Move Pieces to Obtain a String
Problem
You are given two strings start and target of the same length, built only from the characters 'L', 'R', and '_'. A piece 'L' may repeatedly slide one cell to the left when the cell directly left of it is blank, and a piece 'R' may slide one cell to the right into a blank. Pieces can never jump over each other.
Return true if some sequence of such moves can turn start into target, and false otherwise.
start = "_L__R__R_", target = "L______RR"truedef can_change(start, target):
n = len(start)
i = j = 0
while i < n or j < n:
while i < n and start[i] == '_':
i += 1
while j < n and target[j] == '_':
j += 1
if i == n or j == n:
return i == n and j == n
if start[i] != target[j]:
return False
if start[i] == 'L' and i < j:
return False
if start[i] == 'R' and i > j:
return False
i += 1
j += 1
return True
function canChange(start, target) {
const n = start.length;
let i = 0, j = 0;
while (i < n || j < n) {
while (i < n && start[i] === '_') i++;
while (j < n && target[j] === '_') j++;
if (i === n || j === n) return i === n && j === n;
if (start[i] !== target[j]) return false;
if (start[i] === 'L' && i < j) return false;
if (start[i] === 'R' && i > j) return false;
i++; j++;
}
return true;
}
boolean canChange(String start, String target) {
int n = start.length();
int i = 0, j = 0;
while (i < n || j < n) {
while (i < n && start.charAt(i) == '_') i++;
while (j < n && target.charAt(j) == '_') j++;
if (i == n || j == n) return i == n && j == n;
if (start.charAt(i) != target.charAt(j)) return false;
if (start.charAt(i) == 'L' && i < j) return false;
if (start.charAt(i) == 'R' && i > j) return false;
i++; j++;
}
return true;
}
bool canChange(string start, string target) {
int n = start.size();
int i = 0, j = 0;
while (i < n || j < n) {
while (i < n && start[i] == '_') i++;
while (j < n && target[j] == '_') j++;
if (i == n || j == n) return i == n && j == n;
if (start[i] != target[j]) return false;
if (start[i] == 'L' && i < j) return false;
if (start[i] == 'R' && i > j) return false;
i++; j++;
}
return true;
}
Explanation
The key observation is that pieces cannot jump over each other, so the left-to-right order of the L and R pieces never changes. If we erase all the blanks, start and target must spell the exact same sequence of L's and R's — otherwise the answer is immediately false.

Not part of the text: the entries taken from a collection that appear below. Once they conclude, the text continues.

Pantothenate biosynthesis, valine/L-aspartate => pantothenate (module M00119, complete in this genome):
1. L-Valine <=> 3-Methyl-2-oxobutanoic acid. Reaction R01214 (R70723_25850), as in step 5 of module M00019.
2. 3-Methyl-2-oxobutanoic acid <=> 2-Dehydropantoate. 5,10-Methylenetetrahydrofolate + 3-Methyl-2-oxobutanoic acid + H2O <=> Tetrahydrofolate + 2-Dehydropantoate (R01226, EC 2.1.2.11). Catalysed by 3-methyl-2-oxobutanoate hydroxymethyltransferase: R70723_21180.
3. 2-Dehydropantoate <=> (R)-Pantoate. (R)-Pantoate + NADP+ <=> 2-Dehydropantoate + NADPH + H+ (R02472, EC 1.1.1.169). Catalysed by 2-dehydropantoate 2-reductase: R70723_20350, R70723_24665.
4. New starting compound: L-Aspartate <=> beta-Alanine. L-Aspartate <=> beta-Alanine + CO2 (R00489, EC 4.1.1.11). Catalysed by aspartate 1-decarboxylase: R70723_21170.
5. (R)-Pantoate + beta-Alanine <=> Pantothenate. ATP + (R)-Pantoate + beta-Alanine <=> AMP + Diphosphate + Pantothenate (R02473, EC 6.3.2.1). Catalysed by pantoate--beta-alanine ligase: R70723_21175.

Coenzyme A biosynthesis, pantothenate => CoA (module M00120, complete in this genome):
1. Pantothenate <=> D-4'-Phosphopantothenate. ATP + Pantothenate <=> ADP + D-4'-Phosphopantothenate (R03018, EC 2.7.1.33). Catalysed by type III pantothenate kinase: R70723_00315.
2. D-4'-Phosphopantothenate <=> (R)-4'-Phosphopantothenoyl-L-cysteine. CTP + D-4'-Phosphopantothenate + L-Cysteine <=> CMP + Diphosphate + (R)-4'-Phosphopantothenoyl-L-cysteine (R04231, EC 6.3.2.5). Catalysed by phosphopantothenoylcysteine decarboxylase / phosphopantothenate---cysteine ligase: R70723_13640.
3. (R)-4'-Phosphopantothenoyl-L-cysteine <=> Pantetheine 4'-phosphate. (R)-4'-Phosphopantothenoyl-L-cysteine <=> Pantetheine 4'-phosphate + CO2 (R03269, EC 4.1.1.36). Catalysed by phosphopantothenoylcysteine decarboxylase / phosphopantothenate---cysteine ligase: R70723_13640.
4. Pantetheine 4'-phosphate <=> Dephospho-CoA. ATP + Pantetheine 4'-phosphate <=> Diphosphate + Dephospho-CoA (R03035, EC 2.7.7.3). Catalysed by pantetheine-phosphate adenylyltransferase: coaD (R70723_14755).
5. Dephospho-CoA <=> CoA. ATP + Dephospho-CoA <=> ADP + CoA (R00130, EC 2.7.1.24). Catalysed by dephospho-CoA kinase: R70723_10700.

Galacturonate degradation, bacteria, galacturonate => pyruvate + glyceraldehyde-3P (module M00631, complete in this genome):
1. D-Galacturonate <=> D-Tagaturonate (R01983, EC 5.3.1.12). Catalysed by glucuronate isomerase: R70723_22845, R70723_23185.
2. D-Tagaturonate <=> D-Altronate. D-Altronate + NAD+ <=> D-Tagaturonate + NADH + H+ (R02555, EC 1.1.1.58). Catalysed by tagaturonate reductase: R70723_22835.
3. D-Altronate <=> 2-Dehydro-3-deoxy-D-gluconate. D-Altronate <=> 2-Dehydro-3-deoxy-D-gluconate + H2O (R01540, EC 4.2.1.7). Catalysed by altronate hydrolase: R70723_22840.
4. 2-Dehydro-3-deoxy-D-gluconate <=> 2-Dehydro-3-deoxy-6-phospho-D-gluconate. Reaction R01541 (R70723_25155), as in step 4 of module M00061.
5. 2-Dehydro-3-deoxy-6-phospho-D-gluconate <=> Pyruvate + D-Glyceraldehyde 3-phosphate. Reaction R05605 (R70723_25150), as in step 5 of module M00061.

Molybdenum cofactor biosynthesis, GTP => molybdenum cofactor (module M00880, complete in this genome):
1. GTP <=> (8S)-3',8-Cyclo-7,8-dihydroguanosine 5'-triphosphate. GTP + S-Adenosyl-L-methionine + Reduced acceptor <=> (8S)-3',8-Cyclo-7,8-dihydroguanosine 5'-triphosphate + 5'-Deoxyadenosine + L-Methionine + Acceptor (R09394, EC 4.1.99.22). Catalysed by GTP 3',8-cyclase: R70723_16090, R70723_30765.
2. (8S)-3',8-Cyclo-7,8-dihydroguanosine 5'-triphosphate <=> Precursor Z. (8S)-3',8-Cyclo-7,8-dihydroguanosine 5'-triphosphate + H2O <=> Precursor Z + Diphosphate (R11372, EC 4.6.1.17). Catalysed by cyclic pyranopterin monophosphate synthase: moaC (R70723_04890).
3. Precursor Z <=> Molybdopterin. Precursor Z + 2 Thiocarboxy-[sulfur-carrier protein] <=> Molybdopterin + 2 Sulfur-carrier protein (R09395, EC 2.8.1.12). Catalysed by MoaE-MoaD fusion protein: R70723_10015.
4. Molybdopterin <=> Adenylated molybdopterin. ATP + Molybdopterin <=> Diphosphate + Adenylated molybdopterin (R09726, EC 2.7.7.75). Catalysed by molybdopterin adenylyltransferase: R70723_18570; molybdopterin adenylyltransferase: R70723_04895.
5. Adenylated molybdopterin <=> Molybdoenzyme molybdenum cofactor. Adenylated molybdopterin + Molybdate <=> Molybdoenzyme molybdenum cofactor + AMP + H2O (R09735, EC 2.10.1.1). Catalysed by molybdopterin molybdotransferase: R70723_16085, R70723_17905.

The second observation is about direction. An L can only slide left, so the k-th piece of start, if it is an L at index i, can only end up at a target index j ≤ i. Symmetrically, an R at index i can only end up at j ≥ i. Blanks impose no other constraint: as long as order and direction are respected, the slides can always be carried out.
That makes a clean two-pointer scan: pointer i walks start and pointer j walks target, each skipping '_' until it lands on a piece. The two pieces must be the same letter; if it is an L we require i ≥ j, and if it is an R we require i ≤ j. Then both pointers advance to hunt for the next pair. If one string runs out of pieces while the other still has one, the counts differ and we return false.
Walking the default example start = "_L__R__R_", target = "L______RR": the first pair is L at i = 1 versus L at j = 0, and 1 ≥ 0 means it can slide left. The next pair is R at i = 4 versus R at j = 7 (4 ≤ 7, slides right), then R at i = 7 versus R at j = 8 (7 ≤ 8). After that both pointers skip the remaining blanks and fall off the end together, so the answer is true.
Each pointer only ever moves forward and each character is inspected at most once per pointer, so the scan is O(n) time. We store nothing but the two indices, giving O(1) extra space.